# Integrated stress response (ISR) signaling pathway - Arthrobacter sp. 24S4-2
KEGG pathway artz04156
Organism: Arthrobacter sp. 24S4-2 (Prokaryotes > Bacteria > Actinomycetota > Arthrobacter)
Only part of this genome's gene assignments is listed here.
Class: Cellular Processes > Cell growth and death

Genes:
* dnaK (FCN77_24035): molecular chaperone DnaK [K04043]
* groL (FCN77_04375): chaperonin GroEL [K04077; EC 5.6.1.7]
* groL (FCN77_18545): chaperonin GroEL [K04077; EC 5.6.1.7]
Further reactions
* Coproporphyrin III => Fe-coproporphyrin III. Fe-coproporphyrin III + 2 H+ <=> Coproporphyrin III + Fe2+ (R11329, EC 4.99.1.9). Catalysed by protoporphyrin/coproporphyrin ferrochelatase: GJB62_16065, GJB62_28210.
* Cob(I)yrinate a,c diamide => Adenosyl cobyrinate a,c diamide. Cob(I)yrinate a,c diamide + ATP <=> Adenosyl cobyrinate a,c diamide + Triphosphate (R05220, EC 2.5.1.17). Catalysed by cob(I)alamin adenosyltransferase: GJB62_16155; cob(I)alamin adenosyltransferase: cobO, GJB62_28080.
* Uroporphyrinogen I => Coproporphyrinogen I. Uroporphyrinogen I <=> Coproporphyrinogen I + 4 CO2 (R04972, EC 4.1.1.37). Catalysed by uroporphyrinogen decarboxylase: GJB62_16255.
* Protoporphyrin => Magnesium protoporphyrin. ATP + Protoporphyrin + Magnesium cation + H2O <=> ADP + Orthophosphate + Magnesium protoporphyrin + 2 H+ (R03877, EC 6.6.1.1). Catalysed by magnesium chelatase subunit H: bchH (GJB62_23685), GJB62_25095; magnesium chelatase subunit D: bchD (GJB62_27710); magnesium chelatase subunit I: bchI (GJB62_09630).
* Magnesium protoporphyrin => Magnesium protoporphyrin monomethyl ester. S-Adenosyl-L-methionine + Magnesium protoporphyrin <=> S-Adenosyl-L-homocysteine + Magnesium protoporphyrin monomethyl ester (R04237, EC 2.1.1.11). Catalysed by magnesium-protoporphyrin O-methyltransferase: GJB62_04970.
* Magnesium protoporphyrin monomethyl ester => 13(1)-Hydroxy-magnesium-protoporphyrin IX 13-monomethyl ester. Magnesium protoporphyrin monomethyl ester + NADPH + H+ + Oxygen <=> 13(1)-Hydroxy-magnesium-protoporphyrin IX 13-monomethyl ester + NADP+ + H2O (R06265, EC 1.14.13.81). Catalysed by magnesium-protoporphyrin IX monomethyl ester (oxidative) cyclase: acsF (GJB62_06785), acsF (GJB62_28535).
* 13(1)-Hydroxy-magnesium-protoporphyrin IX 13-monomethyl ester => 13(1)-Oxo-magnesium-protoporphyrin IX 13-monomethyl ester. 13(1)-Hydroxy-magnesium-protoporphyrin IX 13-monomethyl ester + NADPH + H+ + Oxygen <=> 13(1)-Oxo-magnesium-protoporphyrin IX 13-monomethyl ester + NADP+ + 2 H2O (R06266, EC 1.14.13.81). Catalysed by magnesium-protoporphyrin IX monomethyl ester (oxidative) cyclase: acsF.
* 13(1)-Oxo-magnesium-protoporphyrin IX 13-monomethyl ester => Divinylprotochlorophyllide. 13(1)-Oxo-magnesium-protoporphyrin IX 13-monomethyl ester + NADPH + H+ + Oxygen <=> Divinylprotochlorophyllide + NADP+ + 2 H2O (R06267, EC 1.14.13.81). Catalysed by magnesium-protoporphyrin IX monomethyl ester (oxidative) cyclase: acsF.
* Protochlorophyllide => Chlorophyllide. Chlorophyllide + NADP+ <=> Protochlorophyllide + NADPH + H+ (R03845, EC 1.3.1.33). Catalysed by protochlorophyllide reductase: GJB62_24040.
* Chlorophyllide => Chlorophyll a. Chlorophyllide + Phytyl diphosphate <=> Chlorophyll a + Diphosphate (R06284, EC 2.5.1.62). Catalysed by chlorophyll/bacteriochlorophyll a synthase: chlG (GJB62_21660).
* Bacteriochlorophyllide b => Geranylgeranyl bacteriochlorophyllide b. Bacteriochlorophyllide b + Geranylgeranyl diphosphate <=> Geranylgeranyl bacteriochlorophyllide b + Diphosphate (R11517, EC 2.5.1.133). Catalysed by chlorophyll/bacteriochlorophyll a synthase: chlG.
* Geranylgeranyl bacteriochlorophyllide b => Bacteriochlorophyll b. Geranylgeranyl bacteriochlorophyllide b + 3 NADPH + 3 H+ <=> Bacteriochlorophyll b + 3 NADP+ (R11518, EC 1.3.1.111). Catalysed by geranylgeranyl diphosphate/geranylgeranyl-bacteriochlorophyllide a reductase: chlP (GJB62_17385).
* Bacteriochlorophyllide a => Geranylgeranyl bacteriochlorophyllide a. Geranylgeranyl diphosphate + Bacteriochlorophyllide a <=> Geranylgeranyl bacteriochlorophyllide a + Diphosphate (R11514, EC 2.5.1.133). Catalysed by chlorophyll/bacteriochlorophyll a synthase: chlG.
* Geranylgeranyl bacteriochlorophyllide a => Bacteriochlorophyll a. Bacteriochlorophyll a + 3 NADP+ <=> Geranylgeranyl bacteriochlorophyllide a + 3 NADPH + 3 H+ (R11226, EC 1.3.1.111). Catalysed by geranylgeranyl diphosphate/geranylgeranyl-bacteriochlorophyllide a reductase: chlP.
* Chlorophyllide b => Chlorophyll b. Chlorophyllide b + Phytyl diphosphate <=> Chlorophyll b + Diphosphate (R09067, EC 2.5.1.62). Catalysed by chlorophyll/bacteriochlorophyll a synthase: chlG.
* Protochlorophyllide => Chlorophyllide. Chlorophyllide + Oxidized ferredoxin + 2 ADP + 2 Orthophosphate <=> Protochlorophyllide + Reduced ferredoxin + 2 ATP + 2 H2O (R06282, EC 1.3.7.7). Catalysed by light-independent protochlorophyllide reductase subunit L: GJB62_21045; light-independent protochlorophyllide reductase subunit N: GJB62_21055; light-independent protochlorophyllide reductase subunit B: GJB62_12580.
* Divinylprotochlorophyllide => Divinyl chlorophyllide a. Divinyl chlorophyllide a + NADP+ <=> Divinylprotochlorophyllide + NADPH + H+ (R06286, EC 1.3.1.33). Catalysed by protochlorophyllide reductase: GJB62_24040.
* Divinylprotochlorophyllide => Protochlorophyllide. Protochlorophyllide + 2 Oxidized ferredoxin <=> Divinylprotochlorophyllide + 2 Reduced ferredoxin + 2 H+ (R11519, EC 1.3.7.13). Catalysed by 3,8-divinyl protochlorophyllide a 8-vinyl-reductase (ferredoxin): GJB62_15585.
* Fe2+ => Fe3+. Oxygen + 4 Fe2+ + 4 H+ <=> 4 Fe3+ + 2 H2O (R00078, EC 1.16.3.1). Catalysed by bacterioferritin: GJB62_09175.
* Biliverdin => Bilirubin. Bilirubin + NAD+ <=> Biliverdin + NADH + H+ (R02391, EC 1.3.1.24). Catalysed by biliverdin reductase: GJB62_17415.
* Biliverdin => Bilirubin. Bilirubin + NADP+ <=> Biliverdin + NADPH + H+ (R02393, EC 1.3.1.24). Catalysed by biliverdin reductase: GJB62_17415.
* Biliverdin => (3Z)-Phycocyanobilin. Biliverdin + 4 Reduced ferredoxin <=> (3Z)-Phycocyanobilin + 4 Oxidized ferredoxin (R05817, EC 1.3.7.5). Catalysed by phycocyanobilin:ferredoxin oxidoreductase: GJB62_11685.
* Biliverdin => 15,16-Dihydrobiliverdin. Biliverdin + Reduced ferredoxin <=> 15,16-Dihydrobiliverdin + Oxidized ferredoxin (R05818, EC 1.3.7.2). Catalysed by 15,16-dihydrobiliverdin:ferredoxin oxidoreductase: GJB62_06450.
* 15,16-Dihydrobiliverdin => (3Z)-Phycoerythrobilin. 15,16-Dihydrobiliverdin + Reduced ferredoxin <=> (3Z)-Phycoerythrobilin + Oxidized ferredoxin (R05819, EC 1.3.7.3). Catalysed by phycoerythrobilin:ferredoxin oxidoreductase: GJB62_06445.
* Heme => Heme O. Heme + H2O + trans,trans-Farnesyl diphosphate <=> Heme O + Diphosphate (R07411, EC 2.5.1.141). Catalysed by heme o synthase: GJB62_11935.
* Heme O => Heme A. Heme O + H2O + 2 Acceptor <=> Heme A + 2 Reduced acceptor (R07412, EC 1.17.99.9). Catalysed by heme a synthase: GJB62_11930.
* Heme => Biliverdin + Fe2+. Heme + 6 Reduced ferredoxin + 3 Oxygen + 6 H+ <=> Biliverdin + Fe2+ + CO + 6 Oxidized ferredoxin + 3 H2O (R11579, EC 1.14.15.20). Catalysed by heme oxygenase (biliverdin-producing, ferredoxin): GJB62_05920, GJB62_22000.
* Heme => Biliverdin-IX-delta + Fe2+. Heme + 3 Reduced acceptor + 3 Oxygen <=> Biliverdin-IX-delta + CO + Fe2+ + 3 Acceptor + 3 H2O (R11816, EC 1.14.99.58). Catalysed by heme oxygenase (biliverdin-IX-beta and delta-forming): GJB62_05440.
* Heme => Biliverdin-IX-beta + Fe2+. Heme + 3 Reduced acceptor + 3 Oxygen <=> Biliverdin-IX-beta + CO + Fe2+ + 3 Acceptor + 3 H2O (R11817, EC 1.14.99.58). Catalysed by heme oxygenase (biliverdin-IX-beta and delta-forming): GJB62_05440.
* Cob(I)alamin => Cobamide coenzyme. ATP + Cob(I)alamin <=> Triphosphate + Cobamide coenzyme (R01492, EC 2.5.1.17). Catalysed by cob(I)alamin adenosyltransferase: GJB62_16155; cob(I)alamin adenosyltransferase: cobO, GJB62_28080.
* Cobinamide => Adenosyl cobinamide. ATP + Cobinamide <=> Triphosphate + Adenosyl cobinamide (R07268, EC 2.5.1.17). Catalysed by cob(I)alamin adenosyltransferase: GJB62_16155; cob(I)alamin adenosyltransferase: cobO, GJB62_28080.

This pathway is Porphyrin metabolism - Nostoc sp. ATCC 53789.
KEGG pathway nost00860
Class: Metabolism > Metabolism of cofactors and vitamins

Modules complete in this genome
* Heme biosynthesis, plants and bacteria, glutamate => heme (M00121)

-*-

▸ DESCRIPTION OF THE TASK: Print the lines from the one containing "Modules complete in this genome" through the end of the material, word for word, and nothing else.

▸ COMPLETED TASK:
Modules complete in this genome
* Heme biosynthesis, plants and bacteria, glutamate => heme (M00121)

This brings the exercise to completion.